2.3.3 The following table provides a timeline of the development of ICAO offset procedures and the development of IFATCA policy on SLOP:
2.3.4 The table above demonstrates how IFATCA policy on the issue of SLOP has fallen behind developments at ICAO. In order to encourage efforts by industry bodies and provide guidance to IFATCA’s representatives at ICAO, it is of the utmost importance that IFATCA maintains its policies to both reflect current ICAO provisions and influence the development of future provisions.
2.4 Analysing IFATCA policy
2.4.1 In order to determine the best way forward for IFATCA policy, each fragment of the policy detailed in 2.3.1 will be analysed for ongoing appropriateness.

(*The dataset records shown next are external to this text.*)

# Peptidoglycan biosynthesis - Yersinia ruckeri Big Creek 74 (serotype O2)
KEGG pathway yrb00550
Organism: Yersinia ruckeri Big Creek 74 (serotype O2) (Prokaryotes > Bacteria > Enterobacteria > Yersinia)
Class: Metabolism > Glycan biosynthesis and metabolism

Peptidoglycan is a macromolecule made of long aminosugar strands cross-linked by short peptides. It forms the cell wall in bacteria surrounding the cytoplasmic membrane. The glycan strands are typically comprised of repeating N-acetylglucosamine (GlcNAc) and N-acetylmuramic acid (MurNAc) disaccharides. Each MurNAc is linked to a peptide of three to five amino acid residues. Disaccharide subunits are first assembled on the cytoplasmic side of the bacterial membrane on a polyisoprenoid anchor (lipid I and II). Polymerization of disaccharide subunits by transglycosylases and cross-linking of glycan strands by transpeptidases occur on the other side of the membrane. Bacterial cell wall biosynthesis inhibitors form a major class of antibiotics.

Reactions
  UDP-N-acetyl-alpha-D-glucosamine => UDP-N-acetyl-3-(1-carboxyvinyl)-D-glucosamine. Phosphoenolpyruvate + UDP-N-acetyl-alpha-D-glucosamine <=> UDP-N-acetyl-3-(1-carboxyvinyl)-D-glucosamine + Orthophosphate (R00660, EC 2.5.1.7). Catalysed by UDP-N-acetylglucosamine 1-carboxyvinyltransferase: UGYR_08050.
  UDP-N-acetyl-3-(1-carboxyvinyl)-D-glucosamine => UDP-N-acetylmuramate. UDP-N-acetylmuramate + NAD+ <=> UDP-N-acetyl-3-(1-carboxyvinyl)-D-glucosamine + NADH + H+ (R03191, EC 1.3.1.98). Catalysed by UDP-N-acetylmuramate dehydrogenase: murB (UGYR_08845).
  UDP-N-acetylmuramate => UDP-N-acetylmuramoyl-L-alanine. ATP + UDP-N-acetylmuramate + L-Alanine <=> ADP + Orthophosphate + UDP-N-acetylmuramoyl-L-alanine (R03193, EC 6.3.2.8). Catalysed by UDP-N-acetylmuramate--alanine ligase: UGYR_13170.
  UDP-N-acetylmuramoyl-L-alanine => UDP-N-acetylmuramoyl-L-alanyl-D-glutamate. ATP + UDP-N-acetylmuramoyl-L-alanine + D-Glutamate <=> ADP + Orthophosphate + UDP-N-acetylmuramoyl-L-alanyl-D-glutamate (R02783, EC 6.3.2.9). Catalysed by UDP-N-acetylmuramoylalanine--D-glutamate ligase: murD (UGYR_13155).
  UDP-N-acetylmuramoyl-L-alanyl-gamma-D-glutamyl-L-lysine + D-Alanyl-D-alanine => UDPMurNAc(oyl-L-Ala-D-gamma-Glu-L-Lys-D-Ala-D-Ala). ATP + UDP-N-acetylmuramoyl-L-alanyl-gamma-D-glutamyl-L-lysine + D-Alanyl-D-alanine <=> ADP + Orthophosphate + UDPMurNAc(oyl-L-Ala-D-gamma-Glu-L-Lys-D-Ala-D-Ala) (R04573, EC 6.3.2.10). Catalysed by UDP-N-acetylmuramoyl-tripeptide--D-alanyl-D-alanine ligase: murF (UGYR_13145).
  UDPMurNAc(oyl-L-Ala-D-gamma-Glu-L-Lys-D-Ala-D-Ala) + di-trans,poly-cis-Undecaprenyl phosphate => MurAc(oyl-L-Ala-D-gamma-Glu-L-Lys-D-Ala-D-Ala)-diphospho-undecaprenol. UDPMurNAc(oyl-L-Ala-D-gamma-Glu-L-Lys-D-Ala-D-Ala) + di-trans,poly-cis-Undecaprenyl phosphate <=> UMP + MurAc(oyl-L-Ala-D-gamma-Glu-L-Lys-D-Ala-D-Ala)-diphospho-undecaprenol (R05629, EC 2.7.8.13). Catalysed by phospho-N-acetylmuramoyl-pentapeptide-transferase: mraY (UGYR_13150).
  MurAc(oyl-L-Ala-D-gamma-Glu-L-Lys-D-Ala-D-Ala)-diphospho-undecaprenol => Undecaprenyl-diphospho-N-acetylmuramoyl-(N-acetylglucosamine)-L-alanyl-gamma-D-glutamyl-L-lysyl-D-alanyl-D-alanine. MurAc(oyl-L-Ala-D-gamma-Glu-L-Lys-D-Ala-D-Ala)-diphospho-undecaprenol + UDP-N-acetyl-alpha-D-glucosamine <=> Undecaprenyl-diphospho-N-acetylmuramoyl-(N-acetylglucosamine)-L-alanyl-gamma-D-glutamyl-L-lysyl-D-alanyl-D-alanine + UDP (R05662, EC 2.4.1.227). Catalysed by UDP-N-acetylglucosamine--N-acetylmuramyl-(pentapeptide) pyrophosphoryl-undecaprenol N-acetylglucosamine transferase: murG (UGYR_13165).
  UDP-N-acetylmuramoyl-L-alanyl-D-glutamate => UDP-N-acetylmuramoyl-L-alanyl-gamma-D-glutamyl-meso-2,6-diaminopimelate. ATP + UDP-N-acetylmuramoyl-L-alanyl-D-glutamate + meso-2,6-Diaminoheptanedioate <=> ADP + Orthophosphate + UDP-N-acetylmuramoyl-L-alanyl-gamma-D-glutamyl-meso-2,6-diaminopimelate (R02788, EC 6.3.2.13). Catalysed by UDP-N-acetylmuramoyl-L-alanyl-D-glutamate--2,6-diaminopimelate ligase: murE (UGYR_13140).
  UDP-N-acetylmuramoyl-L-alanyl-gamma-D-glutamyl-meso-2,6-diaminopimelate + D-Alanyl-D-alanine => UDP-N-acetylmuramoyl-L-alanyl-D-glutamyl-6-carboxy-L-lysyl-D-alanyl-D-alanine. ATP + UDP-N-acetylmuramoyl-L-alanyl-gamma-D-glutamyl-meso-2,6-diaminopimelate + D-Alanyl-D-alanine <=> ADP + Orthophosphate + UDP-N-acetylmuramoyl-L-alanyl-D-glutamyl-6-carboxy-L-lysyl-D-alanyl-D-alanine (R04617, EC 6.3.2.10). Catalysed by UDP-N-acetylmuramoyl-tripeptide--D-alanyl-D-alanine ligase: murF.
  UDP-N-acetylmuramoyl-L-alanyl-D-glutamyl-6-carboxy-L-lysyl-D-alanyl-D-alanine + di-trans,poly-cis-Undecaprenyl phosphate => Undecaprenyl-diphospho-N-acetylmuramoyl-L-alanyl-D-glutamyl-meso-2,6-diaminopimeloyl-D-alanyl-D-alanine. UDP-N-acetylmuramoyl-L-alanyl-D-glutamyl-6-carboxy-L-lysyl-D-alanyl-D-alanine + di-trans,poly-cis-Undecaprenyl phosphate <=> UMP + Undecaprenyl-diphospho-N-acetylmuramoyl-L-alanyl-D-glutamyl-meso-2,6-diaminopimeloyl-D-alanyl-D-alanine (R05630, EC 2.7.8.13). Catalysed by phospho-N-acetylmuramoyl-pentapeptide-transferase: mraY.
  Undecaprenyl-diphospho-N-acetylmuramoyl-L-alanyl-D-glutamyl-meso-2,6-diaminopimeloyl-D-alanyl-D-alanine => Undecaprenyl-diphospho-N-acetylmuramoyl-(N-acetylglucosamine)-L-alanyl-D-glutamyl-meso-2,6-diaminopimeloyl-D-alanyl-D-alanine. Undecaprenyl-diphospho-N-acetylmuramoyl-L-alanyl-D-glutamyl-meso-2,6-diaminopimeloyl-D-alanyl-D-alanine + UDP-N-acetyl-alpha-D-glucosamine <=> Undecaprenyl-diphospho-N-acetylmuramoyl-(N-acetylglucosamine)-L-alanyl-D-glutamyl-meso-2,6-diaminopimeloyl-D-alanyl-D-alanine + UDP (R05032, EC 2.4.1.227). Catalysed by UDP-N-acetylglucosamine--N-acetylmuramyl-(pentapeptide) pyrophosphoryl-undecaprenol N-acetylglucosamine transferase: murG.
  UDP-N-acetyl-3-(1-carboxyvinyl)-D-glucosamine => UDP-N-acetylmuramate. UDP-N-acetylmuramate + NADP+ <=> UDP-N-acetyl-3-(1-carboxyvinyl)-D-glucosamine + NADPH + H+ (R03192, EC 1.3.1.98). Catalysed by UDP-N-acetylmuramate dehydrogenase: murB.
  D-Alanine <=> D-Alanyl-D-alanine. ATP + 2 D-Alanine <=> ADP + Orthophosphate + D-Alanyl-D-alanine (R01150, EC 6.3.2.4). Catalysed by D-alanine-D-alanine ligase: UGYR_03225, ddl (UGYR_13175).
  trans,trans-Farnesyl diphosphate => di-trans,poly-cis-Undecaprenyl diphosphate. trans,trans-Farnesyl diphosphate + 8 Isopentenyl diphosphate <=> di-trans,poly-cis-Undecaprenyl diphosphate + 8 Diphosphate (R06447, EC 2.5.1.31). Catalysed by undecaprenyl diphosphate synthase: UGYR_06680.
  di-trans,poly-cis-Undecaprenyl diphosphate => di-trans,poly-cis-Undecaprenyl phosphate. di-trans,poly-cis-Undecaprenyl diphosphate + H2O <=> di-trans,poly-cis-Undecaprenyl phosphate + Orthophosphate (R05627, EC 3.6.1.27). Catalysed by undecaprenyl-diphosphatase: UGYR_07705; undecaprenyl-diphosphatase: UGYR_16240.

Other genes on the map
  mtgA (UGYR_07975): peptidoglycan transglycosylase [K03814; EC 2.4.99.28]
  mrcA (UGYR_11035): penicillin-binding protein 1A [K05366; EC 2.4.99.28, 3.4.16.4]
  mrcB (UGYR_13410): bifunctional glycosyl transferase/transpeptidase [K05365; EC 2.4.99.28, 3.4.16.4]
  UGYR_05865: penicillin-binding protein 1C [K05367; EC 2.4.99.28]
  UGYR_13160: cell division protein FtsW [K03588; EC 2.4.99.28]
  UGYR_15155: cell wall shape-determining protein [K05837; EC 2.4.99.28]
  UGYR_15160: penicillin-binding protein 2 [K05515; EC 3.4.16.4]
  UGYR_03120: cell division protein FtsI [K03587; EC 3.4.16.4]
  UGYR_13135: cell division protein FtsI [K03587; EC 3.4.16.4]
  UGYR_15145: D-alanyl-D-alanine carboxypeptidase [K07258; EC 3.4.16.4]
  UGYR_16215: D-alanyl-D-alanine carboxypeptidase [K07258; EC 3.4.16.4]
  UGYR_12005: D-alanyl-D-alanine carboxypeptidase [K07259; EC 3.4.16.4, 3.4.21.-]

2.4.2 IFATCA endorses Strategic Lateral Offset Procedures (SLOP) in oceanic or remote continental airspace where there is no ATS surveillance service provided.
2.4.2.1 SLOP is no longer limited by ICAO to oceanic and remote continental airspace outside ATS surveillance coverage and there should be no basis for IFATCA opposing a properly- implemented SLOP regime in regular continental airspace with ATS surveillance in accordance with ICAO provisions.
2.4.3 IFATCA only supports an advanced strategic offset concept provided that:
- studies conclude that the concept enhances safety;
- the concept is globally harmonised;
- the concept is taken into account in airspace and procedures design;
- ATC surveillance systems accommodate the concept; and
- the concept is transparent to ATC, requiring no controller intervention at all.
2.4.3.1 Advanced SLOP was the term given to SLOP that, when the provisional policy was formulated, was to be developed for use in continental airspace. Advanced SLOP was also sometimes called micro SLOP and is equivalent to the current PANS-ATM provision for SLOP of 0.1-0.5 NM in airspace where route spacing or separation is ≥6 NM and <23 NM.
2.4.3.2 In order to further analyse the provisional policy, each dot point in the policy specified in 2.4.3 will be addressed individually.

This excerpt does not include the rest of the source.